Depuis un peu plus de 10 ans s’est installée au Maroc une horde d’intellectuels qui surfe sur l’actualité pour interpréter à sa manière les faits et actes qui animent notre pays au quotidien. Ils distillent une pensée qui a pour principal objectif de protéger le système et l’idéologie makhzénienne. Cette élite bien-pensante composée d’intellectuels respectables, de dirigeants de think tanks, de hauts fonctionnaires, tous crédibles et bardés de diplômes, développe des argumentaires qui sont loyalement rapportés par les médias «officiels». Leurs pensées dominent ainsi les débats et malheureusement ils sonnent bien aux oreilles de nos responsables. C’est la triste réalité du niveau de débat qui agite notre pays.

A côté de ces intellectuels, il y a une autre race d’intellectuels, aussi marocains que les premiers, sinon plus, car ces derniers n’ont pas d’autres intérêts que celui de penser à un Maroc encore meilleur. Sauf que leurs idées passent inaperçues dans ce brouillard, et leurs propos sont inaudibles. Pour les neutraliser, le système les accuse d’être « des traîtres à la nation », comme l’a si bien répété d’ailleurs le responsable achat de Centrale Danone. On dit d’eux que ce sont des antimonarchiques, et même des républicains. Bref tout pour briser une vie et une carrière et ne pas contre dire les intellectuels bienpensants.

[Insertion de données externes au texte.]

Ligand: wingless-type MMTV integration site family, member 16 (WNT16)
Organism: Homo sapiens

Receptors in cell-cell communication lists:
1. FZD 1-10: listed by Kirouac 2010
# RocR regulon

Organism: Bacillus subtilis subsp. subtilis str. 168
Source: RegPrecise 3
Regulator type: Transcription factor
Regulation mode: activator
Size: 7 genes in 3 operons
Method: comparative genomics reconstruction; positions are relative to the first gene's start codon

Regulated operons:
Operon rocD-rocE-rocF
  Site: TGCAAAAG-(1)-ATTTTGCA at -175 (score 7.9)
  rocD (BSU40340): Ornithine aminotransferase (EC 2.6.1.13)
  rocE (BSU40330): Arginine/ornithine/gamma-aminobutyrate permease
  rocF (BSU40320): Arginase (EC 3.5.3.1)
Operon rocR
  Site: TGCAAAAT-(1)-CTTTTGCA at -82 (score 7.9)
  rocR (BSU40350): Transcriptional activator of arginine utilization, Fis family
Operon rocA-rocB-rocC
  Sites: CGCAAAAT-(1)-ATTTTGCA at -213 (score 8.6); CGCAAAAT-(1)-AATTTGCG at -169 (score 8)
  rocA (BSU37780): Delta-1-pyrroline-5-carboxylate dehydrogenase (EC 1.5.1.12)
  rocB (BSU37770): Putative N-deacylase involved in arginine and ornithine utilization
  rocC (BSU37760): Arginine/ornithine permease

Biological process: Arginine degradation; Ornithine degradation
Effector: Ornithine; L-citrulline
Regulator family: Fis
Regulator locus tag: BSU40350
Regulog: RocR - Bacillales
Organism: Homo sapiens

Steps:

(1) CCNB1:p-T160-CDK1 phosphorylates NUMA1
After the initiation of DNA condensation in prophase of mitosis, NuMA (NUMA1) is phosphorylated on threonine residue 2055 by the complex of Cdc2 (CDK1) kinase and Cyclin B1 (CCNB1). After the nuclear envelope breakdown, phosphorylated NuMA rapidly moves to the centrosomal region (Compton and Luo 1995, Hsu and Yeh 1996, Kotak et al. 2013). Another phosphorylation event occurs when NuMA associates with the mitotic spindle (Gaglio et al. 1995; Hsu and Yeh 1996). While CCNB1:p-T160-CDK1-dependent phosphorylation appears to plays an essential role in the targeting of NuMA to the spindle apparatus (Compton and Luo 1995, Hsu and Yeh 1996, Kotak et al. 2013), there may be additional protein kinases that promote the release of NuMA from the nuclear compartment at nuclear envelope breakdown (Saredi et al. 1997).
Inputs: NUMA1 homodimer + 2 ATP
Outputs: 2 ADP + p-T2055-NUMA1 homodimer
Takes place in: nucleoplasm
Catalysed by: CCNB1:p-T161-CDK1, cyclin-dependent protein serine/threonine kinase activity (EC 2.7.11.22)
Where:
  NUMA1 homodimer = complex of 2 NUMA1
  p-T2055-NUMA1 homodimer = complex of 2 p-T2055-NUMA1
  p-T2055-NUMA1: with O-phospho-L-threonine at 2055
  CCNB1:p-T161-CDK1 = complex of CCNB1, p-T161-CDK1
  p-T161-CDK1: with O-phospho-L-threonine at 161
Evidence (PubMed): 7769006, 7593190, 8838651, 9202389, 23921553
Follows, from another pathway: Dephosphorylation of nuclear Cyclin B1:phospho-Cdc2 (Thr 14, Tyr15) complexes by Cdc25 phosphatases
Leads on, in another pathway, to: Translocation of NuMA to the centrosomes

Genes (sub-pathways included) (111): AAAS, ARPP19, BANF1, BLZF1, CCNB1, CCNB2, CDK1, CNEP1R1, CTDNEP1, EMD, ENSA, GOLGA2, GORASP1, GORASP2, H2AB1, H2AC14, H2AC18, H2AC20, H2AC4, H2AC6, H2AC7, H2AJ, H2AX, H2AZ2, H2BC1, H2BC11, H2BC12, H2BC12L, H2BC13, H2BC14, H2BC15, H2BC17, H2BC21, H2BC26, H2BC3, H2BC4, H2BC5, H2BC9, H3-3A, H3-4, H3C1, H3C15, H4C1, KMT5A, LEMD2, LEMD3, LMNA, LMNB1, LPIN1, LPIN2, LPIN3, MAPK1, MAPK3, MASTL, MCPH1, NCAPD3, NCAPG2, NCAPH2, NDC1, NEK6, NEK7, NEK9, NUMA1, NUP107, NUP133, NUP153, NUP155, NUP160, NUP188, NUP205, NUP210, NUP214, NUP35, NUP37, NUP42, NUP43, NUP50, NUP54, NUP58, NUP62, NUP85, NUP88, NUP93, NUP98, PHF8, PLK1, POM121, POM121C, PPP2CA, PPP2CB, PPP2R1A, PPP2R1B, PPP2R2D, PRKCA, PRKCB, RAB1A, RAB1B, RAB2A, RAE1, RANBP2, RB1, SEC13, SEH1L, SET, SMC2, SMC4, TMPO, TPR, USO1, VRK1, VRK2

Name of the pathway: Mitotic Prophase
Reactome R-HSA-68875

Part of: M Phase
Contains the pathways:
- Condensation of Prophase Chromosomes
- Golgi Cisternae Pericentriolar Stack Reorganization
- MASTL Facilitates Mitotic Progression
- Nuclear Envelope Breakdown

During prophase, the chromatin in the nucleus condenses, and the nucleolus disappears. Centrioles begin moving to the opposite poles or sides of the cell. Some of the fibers that extend from the centromeres cross the cell to form the mitotic spindle.
MNXR151746: Uptake of Rtotal2 by enterocytes

Reaction: diphosphate (MNXM11) [side 1] + Rtotalcoa c (MNXM4801) [side 1] + AMP (MNXM728294) [side 1] = ATP (MNXM3) [side 1] + CoA (MNXM727276) [side 1] + R total 2 position (MNXM739609) [side 2]
Not balanced or not checked. Transport between compartments.
Compounds:
- diphosphate (MNXM11; chebi:33019), HO7P2, charge -3, SMILES [H]OP(=O)([O-])OP(=O)([O-])[O-]
- Rtotalcoa c (MNXM4801; biggM:Rtotalcoa), C22H31N7O17P3S*, charge -4, SMILES [*]C(=O)SCCNC(=O)CCNC(=O)[C@H](O)C(C)(C)COP(=O)([O-])OP(=O)([O-])OC[C@H]1O[C@@H](N2C=NC3=C2N=CN=C3N)[C@H](O)[C@@H]1OP(=O)([O-])[O-]
- AMP (MNXM728294; chebi:456215), C10H12N5O7P, charge -2, SMILES NC1=NC=NC2=C1N=CN2[C@@H]1O[C@H](COP(=O)([O-])[O-])[C@@H](O)[C@H]1O
- ATP (MNXM3; chebi:30616), C10H12N5O13P3, charge -4, SMILES NC1=NC=NC2=C1N=CN2[C@@H]1O[C@H](COP(=O)([O-])OP(=O)([O-])OP(=O)([O-])[O-])[C@@H](O)[C@H]1O
- CoA (MNXM727276; chebi:57287), C21H32N7O16P3S, charge -4, SMILES CC(C)(COP(=O)([O-])OP(=O)([O-])OC[C@H]1O[C@@H](N2C=NC3=C2N=CN=C3N)[C@H](O)[C@@H]1OP(=O)([O-])[O-])[C@@H](O)C(=O)NCCC(=O)NCCS
- R total 2 position (MNXM739609; biggM:Rtotal2), CO2*, charge -1, SMILES [*]C(=O)[O-]

The same reaction in each source database:
- BiGG RTOTAL2FATPc (Uptake of Rtotal2 by enterocytes): AMP C10H12N5O7P [cytosol] + Diphosphate [cytosol] + Rtotal2coa c [cytosol] = ATP C10H12N5O13P3 [cytosol] + Coenzyme A [cytosol] + R total 2 position [extracellular]
# MLLT1 (MLLT1 super elongation complex subunit)

Organism: Homo sapiens
Source: CollecTRI2
Regulator class: candidate transcription cofactor
Content: signed links from curated resources and from text mining of abstracts (ExTRI2); counts in brackets are statements of an increase or a decrease

Activated targets (11):
- BCL6 (BCL6 transcription repressor): ExTRI2; PMID 31395741
- CDK6 (cyclin dependent kinase 6): ExTRI2; PMID 24736461
- HOXA7 (homeobox A7): ExTRI2; PMID 12665591
- HOXA9 (homeobox A9): ExTRI2; PMID 33967269
- IFNG (interferon gamma): ExTRI2; PMID 35763909
- IKZF3 (IKAROS family zinc finger 3): ExTRI2; PMID 38018448
- MECOM (MDS1 and EVI1 complex locus): ExTRI2 (2 up, 0 down); PMID 22553314, 36269819
- MYC (MYC proto-oncogene, bHLH transcription factor): ExTRI2 (2 up, 1 down); PMID 34079898, 26635203, 30066088, 36645983, 33596420
- RUNX1 (RUNX family transcription factor 1): ExTRI2; PMID 22689058
- TNFAIP3 (TNF alpha induced protein 3): ExTRI2; PMID 24012418
- ZNF521 (zinc finger protein 521): ExTRI2; PMID 28412727

Repressed targets (2):
- ALOX5 (arachidonate 5-lipoxygenase): ExTRI2; PMID 30291962
- CX3CR1 (C-X3-C motif chemokine receptor 1): ExTRI2 (0 up, 2 down); PMID 31833017

Targets with no sign in the literature, given a positive sign by the database's default rules (5):
- DOT1L (DOT1 like histone lysine methyltransferase): ExTRI2; PMID 23996074
- FAT1 (FAT atypical cadherin 1): ExTRI2; PMID 27050521
- GATA3 (GATA binding protein 3): ExTRI2; PMID 27912316
- MRGPRX1 (MAS related GPR family member X1): ExTRI2; PMID 31350433
- MYB (MYB proto-oncogene, transcription factor): ExTRI2; PMID 34079898
TPP regulon
Bacillus cereus ATCC 14579, RegPrecise 3

Biological process: Thiamine biosynthesis
Effector: Thiamine pyrophosphate
Regulator family: RF00059
Regulog: TPP - Bacillales
Regulator type: RNA regulatory element
Size: 19 genes in 6 operons
Method: comparative genomics reconstruction; positions are relative to the first gene's start codon

Regulated operons:
- thiT. Element: GTTATCACTGGGGGA... at -187 (score 56.2). Genes: thiT (BC4808): Substrate-specific component ThiT of thiamin ECF transporter.
- thiC. Element: AGTGATAAACTAGGG... at -229 (score 78.8). Genes: thiC (BC5227): Thiamin biosynthesis protein ThiC.
- COG0011-thiX2-thiY2-thiZ2. Element: ATTAAGGACCGGGGA... at -202 (score 60.6). Genes: COG0011 (BC0424): Cytoplasmic thiamin-binding component of thiamin ABC transporter, COG0011 family; thiX2 (BC0425): Thiamin ABC transporter, transmembrane component; thiY2 (BC0426): Thiamin ABC transporter, substrate-binding component; thiZ2 (BC0427): Thiamin ABC transporter, ATPase component.
- tenA. Element: TCATCCACTAGGGGG... at -232 (score 82.3). Genes: tenA (BC2551): 4-amino-5-aminomethyl-2-methylpyrimidine hydrolase TenA.
- tenA-thiZ-thiX-thiY-tenI-thiO-thiS-thiG-thiF-thiD. Element: TAGTTTGCTAGGAGA... at -360 (score 66.4); GAAACCACTAGGGGT... at -188 (score 74.6). Genes: tenA (BC0742): 4-amino-5-aminomethyl-2-methylpyrimidine hydrolase TenA; thiZ (BC0743): Hydroxymethylpyrimidine ABC transporter, ATPase component; thiX (BC0744): Hydroxymethylpyrimidine ABC transporter, transmembrane component; thiY (BC0745): Hydroxymethylpyrimidine ABC transporter, substrate-binding component; tenI (BC0746): Thiamin-phosphate pyrophosphorylase (EC 2.5.1.3); thiO (BC0747): Glycine oxidase ThiO (EC 1.4.3.19); thiS (BC0748): Sulfur carrier protein ThiS; thiG (BC0749): Thiazole synthase ThiG; thiF (BC0750): Sulfur carrier protein adenylyltransferase ThiF; thiD (BC0751): Phosphomethylpyrimidine kinase (EC 2.7.4.7).
- thiM-thiE. Element: AAGAAACACATGGGA... at -184 (score 56.3). Genes: thiM (BC0419): Hydroxyethylthiazole kinase (EC 2.7.1.50); thiE (BC0420): Thiamin-phosphate pyrophosphorylase (EC 2.5.1.3).
RPL21P45 (Homo sapiens): relations recorded in Comparative Toxicogenomics Database

RPL21P45 is affected by chloropicrin [PMID 26352163].
Ortholog: microRNA 135
KEGG ortholog K17144
Symbol: MIR135

[Pathways]
* MicroRNAs in cancer (map05206)

[Functional classification]
* KEGG Orthology (KO) > Brite Hierarchies > Protein families: signaling and cellular processes > Exosome
* KEGG Orthology (KO) > Brite Hierarchies > RNA family > Non-coding RNAs
* Exosome > Exosomal RNA > Exosomal RNA of ovarian cancer cells
* Non-coding RNAs > Other eukaryotic RNA > Micro RNA

[Genes in model organisms]
* Homo sapiens (human): MIR135A1, MIR135A2, MIR135B
* Mus musculus (house mouse): Mir135a-1, Mir135b, Mir135a-2
* Rattus norvegicus (rat): Mir135b, Mir135a2
* Danio rerio (zebrafish): mir135c-1, mir135c-2, mir135b, dre-mir-135a

[References]
* Matsuyama H et al. miR-135b mediates NPM-ALK-driven oncogenicity and renders IL-17-producing immunophenotype to anaplastic large cell lymphoma. Blood 118:6881-92 (2011) PMID:22042699
Organism: Drosophila melanogaster
Source: FlyPhoneDB2

Ligand -> receptor pairs (+ joins subunits):
- PGRP-SD -> PGRP-LC (high rank; annotation)

Ligand-side genes: PGRP-SD (Peptidoglycan-recognition protein SD)
Receptor genes: PGRP-LC (Peptidoglycan-recognition protein LC)

Signalling family: IMD signaling pathway
Hspa1a (MGI:MGI:96244)
Organism: Mus musculus
Type: Gene Ontology causal activity model

Annotated activities:
- Hspa1a has double-stranded RNA binding [PMID 21266579]
- Hspa1a acts causally upstream of or within telomere maintenance [PMID 14701760]
- Hspa1a acts causally upstream of or within response to heat [PMID 14701760]
- Hspa1a acts causally upstream of or within DNA repair [PMID 14701760]
Other statements:
- Hspa1a (located in cytoplasm) [PMID 16906134]
- Hspa1a (located in mitochondrion) [PMID 18385140]
NFKB1-RELA complex
Homo sapiens, CORUM

Measles virus V protein interacts with the p65 (RelA) subunit of the NF(kappa)B p50-p65 complex to suppress NF-kappaB activity (PMID:21270162).

Synonyms: NF(kappa)B p50-p65 complex
Functions: positive regulation of cytokine production; inflammatory response; modulation by virus of host process; NF-kappaB p50/p65 complex; innate immune response; positive regulation of DNA-templated transcription; defense response to virus
Cell line: in vitro
Purification: two hybrid
Reference: PMID 9556555

Subunits (2):
- NFKB1 (nuclear factor kappa B subunit 1): Nuclear factor NF-kappa-B p105 subunit
- RELA (RELA proto-oncogene, NF-kB subunit): Transcription factor p65
gamma-L-Glutamyl-ACP (cpd17990) in ModelSEED biochemistry

formula C5H8NO3RS, charge 0; SMILES *SC(=O)CC[C@H]([NH3+])C(=O)[O-]

Synonyms: gamma-L-Glutamyl-[acp]; gamma-L-Glutamyl-[acyl carrier protein]

KEGG C18006

Formed in:
- ATP + L-Glutamate + ACP <=> ADP + Phosphate + gamma-L-Glutamyl-ACP (rxn15859, EC 6.2.1.-, 6.2.1.39)
Consumed in:
- gamma-L-Glutamyl-ACP <=> CO2 + GABA-ACP (rxn15861, EC 4.1.1.-, 4.1.1.95)
DADLE
Type: peptide

Targets:
- δ receptor [Oprd1] (agonist, full agonist; pKi 9.1; mouse; PMID 8114680)
- δ receptor [OPRD1] (agonist, full agonist; pKi 9.2; human; PMID 9686407)
- μ receptor [OPRM1] (agonist, full agonist; pKi 8.7; human; PMID 9686407)
Inhibitors (-):
- 2.5 or 5 mM N-acetylcysteine prevents glucose/glucose oxidase-induced oxidative stress, mitochondrial damage and apoptosis in H9c2 cells; Aspergillus niger [Kumar 2009]
- a colorimetric method is proposed based on the peroxidase-like activity of Fe3O4 magnetic nanoparticles for screening metal ion inhibitors for glucose oxidase activity. This assay is economical, time-saving and highly-effective with definitely significant reference for the screening of metal ions as glucose oxidase inhibitors; Aspergillus niger [Wu 2017]
- ammonium sulfate does not inhibit glucose oxidase; Penicillium adametzii [Eryomin 2009]
- diethyl dicarbonate, dimethylaminobenzaldehyde, and EDTA do not cause any inhibition at 2 mM. SDS, Tween-20, Tween-80, Triton X-100, NP40, benzalkonium bromide, and sodium cholate do not exhibit a significant effect on the enzyme activity at 2%; Aspergillus niger [Meng 2014]
- glycoprotein from Dioscorea batatas protects mouse thymocytes from glucose/glucose oxidase-induced cell death; Mus musculus [Oh 2008]
- 1-butyl-1-methylpyrrolidinium tetrafluoroborate (the presence of 1-butyl-1-methylpyrrolidinium tetrafluoroborate on the surface of single-walled carbon nanotubes can significantly affect the electrical transfer properties of the nanotube and lead to the decrease of the electrocatalytic activity of the GOx); Aspergillus niger [Wu 2009]
- 1-butyl-3-methylimidazolium tetrafluoroborate (the presence of 1-butyl-3-methylimidazolium tetrafluoroborate on the surface of single-walled carbon nanotubes can significantly affect the electrical transfer properties of the nanotube and lead to the decrease of the electrocatalytic activity of the GOx); Aspergillus niger [Wu 2009]
- 1-butyl-3-methylpyridinium tetrafluoroborate (the presence of 1-butyl-3-methylpyridinium tetrafluoroborate on the surface of single-walled carbon nanotubes can significantly affect the electrical transfer properties of the nanotube and lead to the decrease of the electrocatalytic activity of the GOx); Aspergillus niger [Wu 2009]
- 2,4-dichlorphenoxyacetic acid (decreases the enzyme activity by about 70% at 2 mM); Aspergillus niger [Meng 2014]
- 2-deoxy-D-glucose; Aspergillus niger [Bentley 1963]
- 4-chloromercuribenzoate; Aspergillus niger [Bankar 2009]
- 8-hydroxyquinoline; Pleurotus ostreatus [Shin 1993]
- 8-hydroxyquinoline (11% inhibition at 10 mM); Penicillium amagasakiense [Bentley 1963]
- adenine nucleotides (inhibition of FAD-binding to apoprotein); Aspergillus niger [Swoboda 1969]
- Ag+; Phanerodontia chrysosporium, Aspergillus niger [Kelley 1988, Wong 2008, Bankar 2009, Jithendar 2015, Wu 2017]
- Ag+ (75% inhibition at 10 mM); Phanerodontia chrysosporium [Kelley 1986]
- Ag+ (complete inhibition at 2 mM); Aspergillus niger [Meng 2014]
- Ag+ (inhibition is explained by the high reactivity of this ion for thiol groups essential for enzymic activity); Talaromyces variabilis [Garzillo 1995]
- Ag+ (inhibits oxidation of the reduced FAD moiety competing with molecular oxygen as a hydrogen acceptor); Pleurotus ostreatus [Shin 1993]
- Ag2SO4; Pleurotus ostreatus [Shin 1993]
- AgNO3 (24% activity remains at 10 mM); Talaromyces variabilis [Garzillo 1995]
- AlCl3 (inhibits the enzyme at low concentrations of 5 mM, and inhibits it completely at higher salt concentrations over 0.1 M); Aspergillus niger [Kagan 2013]
- ammonium chloride (mixed-type inhibitor, inhibits glucose oxidase in the culture fluid, glucose oxidase activity decreases by 1.7-1.8times in the presence of 1 M ammonium chloride); Penicillium adametzii [Eryomin 2009]
- arsenite; Aspergillus niger [Wong 2008]
- Ba2+ (70% residual activity at 1 mM); Penicillium chrysogenum [Bhatti 2009]
- Br- (competitive, at low pH); Aspergillus niger, Penicillium amagasakiense [Bright 1975]
- Ca2+; Aspergillus tubingensis [Kriaa 2020b]
- Cd2+ (60% residual activity at 1 mM); Penicillium chrysogenum [Bhatti 2009]
- Cl- (competitive, at low pH); Aspergillus niger, Penicillium amagasakiense [Bright 1975]
- CN- (honey enzyme only); cellular organism [Schepartz 1964]
- CN- (not inhibitory); Phanerodontia chrysosporium [Kelley 1988, Kelley 1986]
- Co2+; Aspergillus niger [Jithendar 2015]
- Cu2+; Aspergillus niger, Aspergillus tubingensis [Wong 2008, Bankar 2009, Kriaa 2020b, Wu 2017]
- Cu2+ (30% residual activity at 1 mM); Penicillium chrysogenum [Bhatti 2009]
- Cu2+ (complete inhibition at 2 mM); Aspergillus niger [Meng 2014]
- CuCl2 (6.5% activity remains at 10 mM); Talaromyces variabilis [Garzillo 1995]
- CuSO4 (66% inhibition at 1 mM); Talaromyces purpureogenus [Nakamatsu 1975]
- CuSO4 (not inhibitory); Phanerodontia chrysosporium [Kelley 1988, Kelley 1986]
- D-arabinose; Aspergillus niger [Bentley 1963]
- D-glucono-delta-lactone (weak competitive inhibitor of GOD); Penicillium chrysogenum [Bhatti 2009]
- dimedone; Aspergillus niger [Bankar 2009]
- dimedone (not inhibitory); Talaromyces purpureogenus [Nakamatsu 1975]
- dimedone (partial); Penicillium amagasakiense [Bentley 1963]
- DTNB (complete inhibition at 2 mM); Aspergillus niger [Meng 2014]
- DTT (complete inhibition at 2 mM); Aspergillus niger [Meng 2014]
- F- (competitive, at low pH); Aspergillus niger, Penicillium amagasakiense [Bright 1975]
- F- (not inhibitory); Phanerodontia chrysosporium [Kelley 1988, Kelley 1986]
- Fe2+; Aspergillus tubingensis [Kriaa 2020b]
- Fe2+ (complete inhibition at 2 mM); Aspergillus niger [Meng 2014]
- Fe3+ 10 mM, wild-type enzyme retains approximately 80% of its activity, mutant enzyme Y169C/A211C retains 50-60% activity; Cladosporium neopsychrotolerans [Ge 2020]
- FeSO4 (inhibition of enzyme production); Talaromyces purpureogenus [Nakamatsu 1975]
- fructose (incubation of Aspergillus niger glucose oxidase with 100 mM fructose for 8 days results in 88% loss in activity); Aspergillus niger [Jairajpuri 2008]
- glucose (incubation of Aspergillus niger glucose oxidase with 100 mM glucose for 8 days results in 71% loss in activity); Aspergillus niger [Jairajpuri 2008]
- H2O2 (encapsulation of the enzyme in the liposomes composed of 1-palmitoyl-2-oleoyl-sn-glycero-3-phosphocholine increases the enzyme stability through its decreased inhibition because of H2O2 produced in glucose oxidation. The glucose oxidase-containing liposomes are completely free of the inhibition even in the complete conversion of 10 mM glucose at 25°C because the H2O2 concentration is kept negligible low both outside and inside liposomes throughout the reaction); Aspergillus niger [Yoshimoto 2004]
- H2O2 (loss of 40% activity on D-glucose at 200 mM H2O2); Aspergillus niger [Vuong 2016]
- Hg2+; Aspergillus niger [Wong 2008, Bankar 2009, Jithendar 2015]
- Hg2+ (35% residual activity at 1 mM); Penicillium chrysogenum [Bhatti 2009]
- Hg2+ (93% inhibition at 2 mM); Aspergillus niger [Meng 2014]
- HgCl2; Pleurotus ostreatus [Shin 1993]
- HgCl2 (complete inhibition at 1 mM); Talaromyces purpureogenus [Nakamatsu 1975]
- hydrazine; Aspergillus niger [Bankar 2009]
- hydrazine (partial); Penicillium amagasakiense [Bentley 1963]
- hydroxylamine; Aspergillus niger [Bankar 2009]
- hydroxylamine (not inhibitory); Talaromyces purpureogenus [Nakamatsu 1975]
- hydroxylamine (partial); Penicillium amagasakiense [Bentley 1963]
- K+ (97% residual activity at 1 mM); Penicillium chrysogenum [Bhatti 2009]
- lecithin (6% inhibition at 2%); Aspergillus niger [Meng 2014]
- Mg2+ (85% residual activity at 1 mM); Penicillium chrysogenum [Bhatti 2009]
- Mg2+ (total inhibition of the enzyme at a Mg2+ concentration of 1.9 M); Aspergillus niger [Kagan 2013]
- Mn2+; Aspergillus tubingensis [Kriaa 2020b]
- Mn2+ 5 mM and 10 mM, enzymatic activity of wild-type enzyme is above 100%, mutant enzyme Y169C/A211C retains 50-60% activity; Cladosporium neopsychrotolerans [Ge 2020]
- Na+ (95% residual activity at 1 mM); Penicillium chrysogenum [Bhatti 2009]
- Na+ (the inhibiting effect of Na+ions is reduced at Na+concentrations over 0.5 M); Aspergillus niger [Kagan 2013]
- NaCl (50% inhibition at a concentration of 4%); Talaromyces purpureogenus [Nakamatsu 1975]
- NaF (72% activity remains at 10 mM); Talaromyces variabilis [Garzillo 1995]
- NaF (decreases the enzyme activity by about 5% at 2 mM); Aspergillus niger [Meng 2014]
- NaHSO4 (40% inhibition at 1 mM); Talaromyces purpureogenus [Nakamatsu 1975]
- NaN3; Pleurotus ostreatus [Shin 1993]
- NaN3 (decreases the enzyme activity by about 8% at 2 mM); Aspergillus niger [Meng 2014]

References:
[Kelley 1988] Kelley, R.L.; Reddy, C.A. Glucose oxidase of Phanerochaete chrysosporium (1988), Methods Enzymol., 161, 307-316.
[Kelley 1986] Kelley, R.L.; Reddy, C.A. Purification and characterization of glucose oxidase from ligninolytic cultures of Phanerochaete chrysosporium (1986), J. Bacteriol., 166, 269-274.
[Kozhukharova 1988] Kozhukharova, A.; Kirova, N.; Popova, Y.; Batsalova, K. Properties of glucose oxidase immobilized in gel of polyvinylalcohol (1988), Biotechnol. Bioeng., 32, 245-248.
[Eriksson 1987] Eriksson, K.O.; Kourteva, I.; Yao, K.; Liao, J.L.; Kilar, F.; Hjerten, S. Application of high-performance chromatographic and electrophoretic methods to the purification and characterization of glucose oxidase and catalase from Penicillium chrysogenum (1987), J. Chromatogr., 397, 239-249.
[Solomon 1981] Solomon, B.; Lotan, N.; Katchalski-Katzir, E. Interaction of glucose oxidase with blue dextran (1981), J. Chromatogr., 215, 121-129.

Ce virus makhzénien qui est inoculé à tous ces gens qui pensent différemment nuit au pays et à son évolution. Tout d’abord, il divise la société en deux clans d’intellectuels: ceux qui trouveraient des arguments ubuesques pour justifier n’importe quelle situation, et les autres qui seraient dans un débat cérébral pour convaincre que le Maroc doit changer. Malheureusement, ces derniers se retrouvent marginalisés, voire transparents dans le débat national, et la seule reconnaissance qu’ils obtiennent vient des chancelleries et organismes étrangers.

Cette orchestration de la pensée savamment taillée fait que le Maroc est otage du syndrome de la pensée unique qui enfume le débat national. Or, la question qui se pose aujourd’hui est la suivante: notre pays peut-il prétendre refondre son modèle de développement sur la base d’une seule pensée?

La réponse est bien évidemment non. Le Maroc est entré dans un sommeil développementaliste ces cinq dernières années, et pour le réveiller il faut impliquer toutes les forces vives du pays, et surtout accepter la différence. Traiter des universitaires, des journalistes, des économistes, des hommes et femmes de lettres de traîtres à la nation, c’est prendre le risque de passer à côté d’idées qui peuvent contribuer au sauvetage du Maroc.

Aujourd’hui, il n’est pas question de sauver le système, car celui-ci, on le sait, doit être réformé. Il faut plutôt sauver notre pays et ses institutions, et pour ce faire, l’Etat doit s’intéresser à ces intellectuels de tous bords qui, plus ils sont isolés, plus ils se radicalisent dans leurs discours. Ce n’est pas en créant un CESE ou un IRES qui sont de véritables moulinex à idées qu’on y arrivera. En optant pour une approche inclusive et sincère de toutes les pensées, peut-être que notre pays réussira à tracer cette nouvelle feuille de route pour les générations à venir.

Et pour revenir au débat qui pollue l’époque que nous traversons, il faut savoir que notre pays n’a aucune autre alternative viable sur la table. Les partis politiques, la société civile et le peuple à travers ses différentes couches sociales sont tous enchevêtrés dans la monarchie. C’est là une force dont on n’estime pas l’impact, mais à condition de pouvoir orchestrer tout cela à bon escient. Je profite de ce lien pour féliciter Sa Majesté le Roi à l’occasion de ses 19 ans de règne, et lui souhaite longue vie afin de continuer à œuvrer d’un pas ferme pour construire un Maroc moderne, juste et qui favorise la méritocratie.